**THE INPUT**
Organism: Rattus norvegicus
Source: Gene Ontology annotations
Aspect: molecular function
Evidence codes: IEA electronic annotation; ISO sequence orthology; ISS sequence or structural similarity

Genes annotated directly (1):
- Got1 (glutamic-oxaloacetic transaminase 1): enables, ISS; IEA; ISO

GO term: (2S)-2-aminobutanoate:2-oxoglutarate transaminase activity
Catalysis of the reaction: (2S)-2-aminobutanoate + 2-oxoglutarate = 2-oxobutanoate + L-glutamate.
Identifier: GO:0120554
Synonyms: 2-aminobutanoate transaminase activity
Parent terms: is a transaminase activity
# ZNF621 (zinc finger protein 621)

Organism: Homo sapiens
Source: ChEA3 tissue library, prostate
Content: genes co-expressed with the factor in samples of this tissue

Co-expressed genes (300):
SHPRH ZNF562 ZNF667 MBD5 ZNF493 NKTR MPV17L CCDC125 SMAD2 B4GALNT2 PHC3 TEX9 ZNF37BP HOOK3 TET2 ATXN3 REV3L ICA1L AKR1B15 UBN2 CFLAR ZNF445 ZNF37A MDM4 GK5
ZNF891 POU5F2 FAM241A RP11-455G16.1 ERVW-1 N4BP2L2 AGO3 AC073333.1 PLEKHA5 REL RP11-124L9.2 ZFP14 CEP43 ZNF333 FSIP2 HLA-DQA1 TVP23C ZNF587B NOPCHAP1 C12orf76 AL023806.1 ZNF470 PDE6A ZNF431 GOLGB1
ZNF519 TIGD1 ATAD2B ZNF814 ZNF233 OLA1P3 ZSCAN30 INO80D LRCH3 FGF13 ZNF26 ZNF587 AMN1 ARID1B SPATA6L ZNF506 RGPD6 ANKLE1 FAM47E TPH2 ATP9B KLRD1 ABCA9 ACSM2A RPAP2
ARL17B ZNF141 ZNF280D ZNF417 ALG11 RP11-226E21.4 NPIPB4 HELB USF3 KYNU WTIP CATSPER2 SHC4 SMG1 ALPK1 KIR3DX1 RP11-1023L17.1 ZNF708 NXNL2 CC2D2A DDHD1 ZNF670-ZNF695 NEDD4 LHFPL5 ZNF841
CCDC66 LINC02898 ZNF483 TYW5 TCAF2 CPLANE1 ZBTB37 SLFN12L KLF8 NIBAN3 CA5B CAPS2 ZNF793 CLASP2 ASPA ACOT11 NOTCH2NLA GCC2 TNRC6B KATNAL2 EFCAB6 ZNF33A LRP2BP FBXL2 RP11-9J18.1
ZNF382 BAZ2B C4BPB AC009060.1 MPDZ ZNF721 ABCA5 CCDC122 FRK DNAJC10 STK33 ANKRD36 CYB5R4 GOLGA4 SCAI FAM227A SPDYA PAPPA CYB5R5 CLN5 LRRTM2 MIPOL1 SECISBP2 KIAA0825 TTC7B
ODF2L PUS7L INTS6 GSG1 GTF2IRD2 TMEM212 BLOC1S6 SPDYE16 AL136097.1 CARINH CRYBB2P1 NR2C2 ORC4 DYNAP MYORG LONRF2 ZNF347 WDPCP SLC27A5 POC1B ZBTB25 UNC80 USP34 MED28 CDKL5
RP11-10O17.1 ABI2 EFHC1 KANSL1L TMC2 BBIP1 SPATA31G1 SFT2D2 GABPB2 ABCA6 CSPG4P12 PCDHA4 HTRA4 TAB3 OPHN1 PFN1P2 AKAP19 ITK TMEM45A BLTP1 C8orf34 CFAP44 LPP AC092881.1 HTN1
INTU GPATCH2L ATM CCDC30 KRABD5 DPY19L3 SLC14A2 BRWD1 GALR1 ANKRD44 SMG1P7 DPY19L2P2 ZNF224 ZNF660 GADL1 NPHP3 ZDHHC15 MYSM1 AC024560.3 ZNF507 CTD-2554C21.2 CLHC1 CFAP70 POLR2J3 ELK4
RGPD5 RP11-274B21.1 AAK1 ACSM2B KMT2C ZNF440 FAM221A FBXL20 MTRFR KCNE4 KPNA5 AC008072.1 TCTN1 LCLAT1 PPIP5K2 EXOSC6 TAS2R30 ZNF439 KLHL6 APOL4 RP11-437B10.1 SLC35E3 ZNF611 DCAF16 TBCK
CNKSR3 ZMAT1 ZC3H11D PIAS2 AC109486.1 MRTFB INO80C SLC60A2 HERC2P9 HTN3 RP11-307A17.2 TTC14 TUT4 SPEF2 RP11-1264N5.1 ZNF780B NPAP1 MAGI2 ZNF850 ENOSF1 WHAMMP2 IGFL4 MTO1 WDR27 CCSER1
PLA2R1 ZNF200 NAPG ZNF33B ASH1L WHAMMP3 COA1 ALMS1 TOGARAM2 PIKFYVE ADAM32 HYCC2 RP11-646I6.3 MYO9A BRAF HLA-L DMAC2L RORA CACNB4 L3MBTL1 LRRN3 GOLGA2P5 ZNF549 SLC25A27 MCF2L2
Purkinje myocyte development
Canis lupus familiaris, Gene Ontology annotations

The process whose specific outcome is the progression of a Purkinje myocyte over time, from its formation to the mature structure. The Purkinje myocyte (also known as cardiac Purkinje fiber) is part of the cardiac conduction system that receives signals from the bundle of His and innervates the ventricular cardiac muscle.

Identifier: GO:0003165
Synonyms: cardiac Purkinje fiber development
Parent terms: is a ventricular cardiac muscle tissue development; part of His-Purkinje system development
Aspect: biological process
Evidence codes: IEA electronic annotation

Genes annotated directly (2):
- DSG2 (desmoglein 2): involved in, IEA
- IRX3 (iroquois homeobox 3): involved in, IEA
adult CCAP neuron
Drosophila melanogaster, FlyBase phenotype annotations (phenotypic class, or the anatomical structure affected)

Adult neuron that expresses CCAP (Crustacean cardioactive peptide) (FBgn0039007).

Identifier: FBbt:00111316
Parent terms: is a adult neurosecretory neuron; is a CCAP neuron; is a adult peptidergic neuron

Genes whose perturbation gives this phenotype (1):
- shep (alan shepard): shep<BG00836> (pharate adult stage) PMID:30630880
Organism: Drosophila melanogaster
Source: Gene Ontology annotations
Aspect: molecular function
Further genes annotated only to more specific terms: 510
Evidence codes: IBA biological aspect of ancestor; IDA direct assay; IEA electronic annotation; IGI genetic interaction; IMP mutant phenotype; ISS sequence or structural similarity; NAS non-traceable author statement

Genes annotated directly (12):
- Catsup (Catecholamines up): enables, IMP PMID:10471719
- CG10927 (uncharacterized protein): enables, ISS
- CG33172 (uncharacterized protein): enables, ISS
- cnk (connector enhancer of ksr): enables, IDA (has input Raf; has input Ras85D) PMID:14517245
- Dpm2 (Dolichyl-phosphate mannosyltransferase subunit 2): enables, IEA; IBA
- eIF2Balpha (eukaryotic translation initiation factor 2B subunit alpha): enables, IGI with SGD:S000001734 PMID:11060303
- Hsc70-5 (Heat shock protein 70 cognate 5): enables, ISS
- levy (levy): enables, IMP PMID:17435251; IBA
- Mlc1 (Myosin alkali light chain 1): enables, NAS PMID:3106119
- MRG15 (MORF-related gene 15): enables, IDA (has input ash1) PMID:29158494
- Rab3-GAP (Rab3 GTPase activating protein): contributes to, IBA | enables, ISS
- Rab5 (Rab5): enables, IDA (has input Mon1-Ccz1 complex) PMID:37463208

Genes annotated directly: enables, IBA (16):
CG17272, CG2246, CG17770, Arp5, CG30378, CG5024, CG3368, Acam, CG11638, Eip63F-1, COX6AL2, CG13898, Cam, 7B2, THADA, COX6AL

Genes annotated directly: enables, IEA (5):
eIF2Bbeta, Rpn1, Rpn2, Rpn3, wrd

GO term: enzyme regulator activity
A molecular function regulator that modulates a catalytic activity.
Identifier: GO:0030234
Synonyms: catalytic regulator activity; enzyme modulator
Parent terms: is a molecular function regulator activity
Child terms with annotated genes: enzyme inhibitor activity (161); enzyme activator activity (191); cyclase regulator activity (3); kinase regulator activity (98); phosphatase regulator activity (42); histone acetyltransferase regulator activity (1); ornithine decarboxylase regulator activity (1); cysteine-type endopeptidase regulator activity involved in apoptotic process (8); ligase regulator activity (2); ubiquitin-protein transferase regulator activity (8); GTP cyclohydrolase I regulator activity (1); nucleoside-triphosphatase regulator activity (190); peptidase regulator activity (133); DNA topoisomerase type II (double strand cut, ATP-hydrolyzing) regulator activity (1); methyltransferase regulator activity (1)
Organism: Mus musculus
Source: miEAA, GO Annotations indirect mature

microRNAs (15):
mmu-let-7b-5p, mmu-miR-122-5p, mmu-miR-124-3p, mmu-miR-149-5p, mmu-miR-24-3p, mmu-miR-26a-5p, mmu-miR-26b-5p, mmu-miR-296-5p, mmu-miR-30e-5p, mmu-miR-340-5p, mmu-miR-466d-5p, mmu-miR-466i-5p, mmu-miR-466k, mmu-miR-466l-5p, mmu-miR-5101

microRNA set: basic amino acid transmembrane transporter activity (GO:0015174)
Organism: Homo sapiens
Source: Orphanet rare diseases and associated genes

Associated genes (14):
- COX6A2: disease-causing germline mutation(s), PMID:31155743
- MT-CO1: disease-causing germline mutation(s), PMID:12140182 PMID:16284789 PMID:11579424
- PET117: disease-causing germline mutation(s), PMID:28386624
- COX16: disease-causing germline mutation(s), PMID:33169484
- COX5A: disease-causing germline mutation(s) (loss of function), PMID:28247525
- COX8A: disease-causing germline mutation(s) (loss of function), PMID:26685157
- COX10: disease-causing germline mutation(s), PMID:10767350 PMID:12928484 PMID:15455402
- COX14: disease-causing germline mutation(s), PMID:22243966
- MT-CO2: disease-causing germline mutation(s) (loss of function), PMID:10205264 PMID:10486321 PMID:11471180
- COX4I1: disease-causing germline mutation(s), PMID:31290619
- COX6B1: disease-causing germline mutation(s), PMID:18499082 PMID:24781756
- COX20: disease-causing germline mutation(s), PMID:23125284
- MT-CO3: disease-causing germline mutation(s), PMID:8630495 PMID:9634511 PMID:11063732
- COA3: disease-causing germline mutation(s), PMID:25604084

Disease: Isolated cytochrome C oxidase deficiency
A rare mitochondrial oxidative phosphorylation disorder characterized by a highly variable clinical phenotype, including a benign infantile mitochondrial type affecting mainly the skeletal muscle, a lethal infantile mitochondrial myopathy linked to severe metabolic acidosis and mitochondrial dysfunction in skeletal muscle and often also in heart, Leigh syndrome, which causes severe, early-onset, progressive, and fatal encephalopathy, and French-Canadian type Leigh syndrome, which affects mostly the skeletal muscle, but also brain and liver.
Identifier: ORPHA:254905
Parent terms: is a Isolated oxidative phosphorylation complex disorder; is a Neurometabolic disease; is a Rare syndromic intellectual disability without multiple congenital anomalies/dysmorphic syndrome
Organism: Homo sapiens
Source: miEAA, NPInter mature

microRNAs (1):
hsa-miR-193b-3p

microRNA set: RUVBL1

**WHAT IS REQUIRED**
Looking at the records above, report how many lines contain the word "Identifier". Answer with the number only.

**OUTPUT BELOW**
5